#### [EXERCISE AIM]
Return the lines of the data below exactly. Start at the first and end with the line containing "7) (S)-2-Aceto-2-hydroxybutanoate <=>".
= = = =
Biosynthesis of amino acids - Frigoribacterium sp. NBH87
KEGG pathway frn01230
Organism: Frigoribacterium sp. NBH87 (Prokaryotes > Bacteria > Actinomycetota > Frigoribacterium)
Class: Pathway map

Valine/isoleucine biosynthesis, pyruvate => valine / 2-oxobutanoate => isoleucine (module M00019, complete in this genome)
1) Pyruvate => (S)-2-Acetolactate. (S)-2-Acetolactate + CO2 <=> 2 Pyruvate (R00226, EC 2.2.1.6). Catalysed by acetolactate synthase I/II/III large subunit: F1C15_14470; acetolactate synthase I/III small subunit: ilvN (F1C15_14475).
2) (S)-2-Acetolactate <=> 3-Hydroxy-3-methyl-2-oxobutanoic acid (R05071, EC 1.1.1.86). Catalysed by ketol-acid reductoisomerase: ilvC (F1C15_14480).
3) 3-Hydroxy-3-methyl-2-oxobutanoic acid => (R)-2,3-Dihydroxy-3-methylbutanoate. (R)-2,3-Dihydroxy-3-methylbutanoate + NADP+ <=> 3-Hydroxy-3-methyl-2-oxobutanoic acid + NADPH + H+ (R04440, EC 1.1.1.86). Catalysed by ketol-acid reductoisomerase: ilvC.
Alternative to steps 2-3: (S)-2-Acetolactate => (R)-2,3-Dihydroxy-3-methylbutanoate. (R)-2,3-Dihydroxy-3-methylbutanoate + NADP+ <=> (S)-2-Acetolactate + NADPH + H+ (R04439, EC 1.1.1.86). Catalysed by ketol-acid reductoisomerase: ilvC.
4) (R)-2,3-Dihydroxy-3-methylbutanoate => 3-Methyl-2-oxobutanoic acid. (R)-2,3-Dihydroxy-3-methylbutanoate <=> 3-Methyl-2-oxobutanoic acid + H2O (R04441, EC 4.2.1.9). Catalysed by dihydroxy-acid dehydratase: ilvD (F1C15_14465).
5) 3-Methyl-2-oxobutanoic acid <=> L-Valine. L-Valine + 2-Oxoglutarate <=> 3-Methyl-2-oxobutanoic acid + L-Glutamate (R01214, EC 2.6.1.42). Catalysed by branched-chain amino acid aminotransferase: F1C15_10605.
6) New starting compound: 2-Oxobutanoate => (S)-2-Aceto-2-hydroxybutanoate. Pyruvate + 2-Oxobutanoate <=> (S)-2-Aceto-2-hydroxybutanoate + CO2 (R08648, EC 2.2.1.6). Catalysed by acetolactate synthase I/II/III large subunit: F1C15_14470; acetolactate synthase I/III small subunit: ilvN.
7) (S)-2-Aceto-2-hydroxybutanoate <=> (R)-3-Hydroxy-3-methyl-2-oxopentanoate (R05069, EC 1.1.1.86). Catalysed by ketol-acid reductoisomerase: ilvC.
8) (R)-3-Hydroxy-3-methyl-2-oxopentanoate => (R)-2,3-Dihydroxy-3-methylpentanoate. (R)-2,3-Dihydroxy-3-methylpentanoate + NADP+ <=> (R)-3-Hydroxy-3-methyl-2-oxopentanoate + NADPH + H+ (R05068, EC 1.1.1.86). Catalysed by ketol-acid reductoisomerase: ilvC.
9) (R)-2,3-Dihydroxy-3-methylpentanoate => (S)-3-Methyl-2-oxopentanoic acid. (R)-2,3-Dihydroxy-3-methylpentanoate <=> (S)-3-Methyl-2-oxopentanoic acid + H2O (R05070, EC 4.2.1.9). Catalysed by dihydroxy-acid dehydratase: ilvD.
10) (S)-3-Methyl-2-oxopentanoic acid <=> L-Isoleucine. L-Isoleucine + 2-Oxoglutarate <=> (S)-3-Methyl-2-oxopentanoic acid + L-Glutamate (R02199, EC 2.6.1.42). Catalysed by branched-chain amino acid aminotransferase: F1C15_10605.
One subsystem of Path2Models BMID000000141265, a genome-scale metabolic model of Geobacillus sp. (strain Y412MC10): 2 reactions and 4 genes.
The model assigns no subsystems; reactions are grouped by the KEGG pathway of their KEGG reaction. Arrows are two-way because the pipeline did not curate directions.

reaction | equation | compartment | EC | gene rule | PMID
L-tyrosine:2-oxoglutarate aminotransferase | 2-oxoglutarate + L-tyrosine zwitterion <=> 3-(4-hydroxyphenyl)pyruvate + L-glutamate | intracellular | 2.6.1.1, 2.6.1.5, 2.6.1.57, 2.6.1.9 | GYMC10_2215 or GYMC10_2593 | -
Prephenate:NAD+ oxidoreductase(decarboxylating) | prephenate + NAD(+) <=> NADH(2-) + CO(2) + 3-(4-hydroxyphenyl)pyruvate | intracellular | 1.3.1.12, 1.3.1.43, 1.3.1.52 | GYMC10_2216 or MetaCyc_GH8K_2263_MONOMER | -

Genes: GYMC10_2215, GYMC10_2593, GYMC10_2216, MetaCyc_GH8K_2263_MONOMER

Subsystem: Novobiocin biosynthesis
N6-(L-1,3-Dicarboxypropyl)-L-lysine <=> L-2-Aminoadipate 6-semialdehyde. N6-(L-1,3-Dicarboxypropyl)-L-lysine + NAD+ + H2O <=> L-Glutamate + L-2-Aminoadipate 6-semialdehyde + NADH + H+ (R02313, EC 1.5.1.9). Catalysed by alpha-aminoadipic semialdehyde synthase: 105638037.
L-2-Aminoadipate 6-semialdehyde <=> L-2-Aminoadipate. L-2-Aminoadipate 6-semialdehyde + NAD+ + H2O <=> L-2-Aminoadipate + NADH + H+ (R03102, EC 1.2.1.31). Catalysed by aldehyde dehydrogenase family 7 member A1: ALDH7B4.
L-2-Aminoadipate 6-semialdehyde <=> L-2-Aminoadipate. L-2-Aminoadipate 6-semialdehyde + NADP+ + H2O <=> L-2-Aminoadipate + NADPH + H+ (R03103, EC 1.2.1.31). Catalysed by aldehyde dehydrogenase family 7 member A1: ALDH7B4.
2-Oxoadipate <=> Glutaryl-CoA. 2-Oxoadipate + CoA + NAD+ <=> Glutaryl-CoA + CO2 + NADH + H+ (R01933, EC 1.2.1.-). Catalysed by dihydrolipoyl dehydrogenase: 105643517, 105643594; 2-oxoglutarate dehydrogenase E2 component (dihydrolipoamide succinyltransferase): 105632984.
Malonyl-[acyl-carrier protein] + Hexadecanoyl-[acp] <=> 3-Oxostearoyl-[acp]. Hexadecanoyl-[acp] + Malonyl-[acyl-carrier protein] <=> 3-Oxostearoyl-[acp] + Acyl-carrier protein + CO2 (R07762, EC 2.3.1.179). Catalysed by 3-oxoacyl-[acyl-carrier-protein] synthase II: KASI, FAB1, 105640881, 105645646.
3-Oxostearoyl-[acp] <=> (3R)-3-Hydroxyoctadecanoyl-[acyl-carrier protein]. 3-Oxostearoyl-[acp] + NADPH + H+ <=> (3R)-3-Hydroxyoctadecanoyl-[acyl-carrier protein] + NADP+ (R07763, EC 1.1.1.100). Catalysed by 3-oxoacyl-[acyl-carrier protein] reductase: 105632642, 105632643, 105640730, 105644771, 105650403.
(3R)-3-Hydroxyoctadecanoyl-[acyl-carrier protein] <=> (2E)-Octadecenoyl-[acp]. (3R)-3-Hydroxyoctadecanoyl-[acyl-carrier protein] <=> (2E)-Octadecenoyl-[acp] + H2O (R07764, EC 2.3.1.-, 4.2.1.-). Catalysed by 3-hydroxyacyl-[acyl-carrier-protein] dehydratase: 105645386.
(2E)-Octadecenoyl-[acp] <=> Octadecanoyl-[acyl-carrier protein]. (2E)-Octadecenoyl-[acp] + NADH + H+ <=> Octadecanoyl-[acyl-carrier protein] + NAD+ (R07765, EC 1.3.1.9). Catalysed by enoyl-[acyl-carrier protein] reductase I: 105634472, 105646511.
Octadecanoyl-[acyl-carrier protein] <=> Octadecanoic acid. Octadecanoyl-[acyl-carrier protein] + H2O <=> Acyl-carrier protein + Octadecanoic acid (R08163, EC 3.1.2.14). Catalysed by fatty acyl-ACP thioesterase A: FATA (105644367).
Octanoyl-[acp] <=> Octanoic acid. Octanoyl-[acp] + H2O <=> Acyl-carrier protein + Octanoic acid (R08157, EC 3.1.2.21). Catalysed by fatty acyl-ACP thioesterase B: FAT-L2, FAT-L3, FATB.
Decanoyl-[acp] <=> Decanoic acid. Decanoyl-[acp] + H2O <=> Acyl-carrier protein + Decanoic acid (R08158, EC 3.1.2.21). Catalysed by fatty acyl-ACP thioesterase B: FAT-L2, FAT-L3, FATB.
Tetradecanoyl-[acp] <=> Tetradecanoic acid. Tetradecanoyl-[acp] + H2O <=> Acyl-carrier protein + Tetradecanoic acid (R08159, EC 3.1.2.14). Catalysed by fatty acyl-ACP thioesterase B: FAT-L2, FAT-L3, FATB.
= = = =
#### [YOUR SOLUTION]
Biosynthesis of amino acids - Frigoribacterium sp. NBH87
KEGG pathway frn01230
Organism: Frigoribacterium sp. NBH87 (Prokaryotes > Bacteria > Actinomycetota > Frigoribacterium)
Class: Pathway map

Valine/isoleucine biosynthesis, pyruvate => valine / 2-oxobutanoate => isoleucine (module M00019, complete in this genome)
1) Pyruvate => (S)-2-Acetolactate. (S)-2-Acetolactate + CO2 <=> 2 Pyruvate (R00226, EC 2.2.1.6). Catalysed by acetolactate synthase I/II/III large subunit: F1C15_14470; acetolactate synthase I/III small subunit: ilvN (F1C15_14475).
2) (S)-2-Acetolactate <=> 3-Hydroxy-3-methyl-2-oxobutanoic acid (R05071, EC 1.1.1.86). Catalysed by ketol-acid reductoisomerase: ilvC (F1C15_14480).
3) 3-Hydroxy-3-methyl-2-oxobutanoic acid => (R)-2,3-Dihydroxy-3-methylbutanoate. (R)-2,3-Dihydroxy-3-methylbutanoate + NADP+ <=> 3-Hydroxy-3-methyl-2-oxobutanoic acid + NADPH + H+ (R04440, EC 1.1.1.86). Catalysed by ketol-acid reductoisomerase: ilvC.
Alternative to steps 2-3: (S)-2-Acetolactate => (R)-2,3-Dihydroxy-3-methylbutanoate. (R)-2,3-Dihydroxy-3-methylbutanoate + NADP+ <=> (S)-2-Acetolactate + NADPH + H+ (R04439, EC 1.1.1.86). Catalysed by ketol-acid reductoisomerase: ilvC.
4) (R)-2,3-Dihydroxy-3-methylbutanoate => 3-Methyl-2-oxobutanoic acid. (R)-2,3-Dihydroxy-3-methylbutanoate <=> 3-Methyl-2-oxobutanoic acid + H2O (R04441, EC 4.2.1.9). Catalysed by dihydroxy-acid dehydratase: ilvD (F1C15_14465).
5) 3-Methyl-2-oxobutanoic acid <=> L-Valine. L-Valine + 2-Oxoglutarate <=> 3-Methyl-2-oxobutanoic acid + L-Glutamate (R01214, EC 2.6.1.42). Catalysed by branched-chain amino acid aminotransferase: F1C15_10605.
6) New starting compound: 2-Oxobutanoate => (S)-2-Aceto-2-hydroxybutanoate. Pyruvate + 2-Oxobutanoate <=> (S)-2-Aceto-2-hydroxybutanoate + CO2 (R08648, EC 2.2.1.6). Catalysed by acetolactate synthase I/II/III large subunit: F1C15_14470; acetolactate synthase I/III small subunit: ilvN.
7) (S)-2-Aceto-2-hydroxybutanoate <=> (R)-3-Hydroxy-3-methyl-2-oxopentanoate (R05069, EC 1.1.1.86). Catalysed by ketol-acid reductoisomerase: ilvC.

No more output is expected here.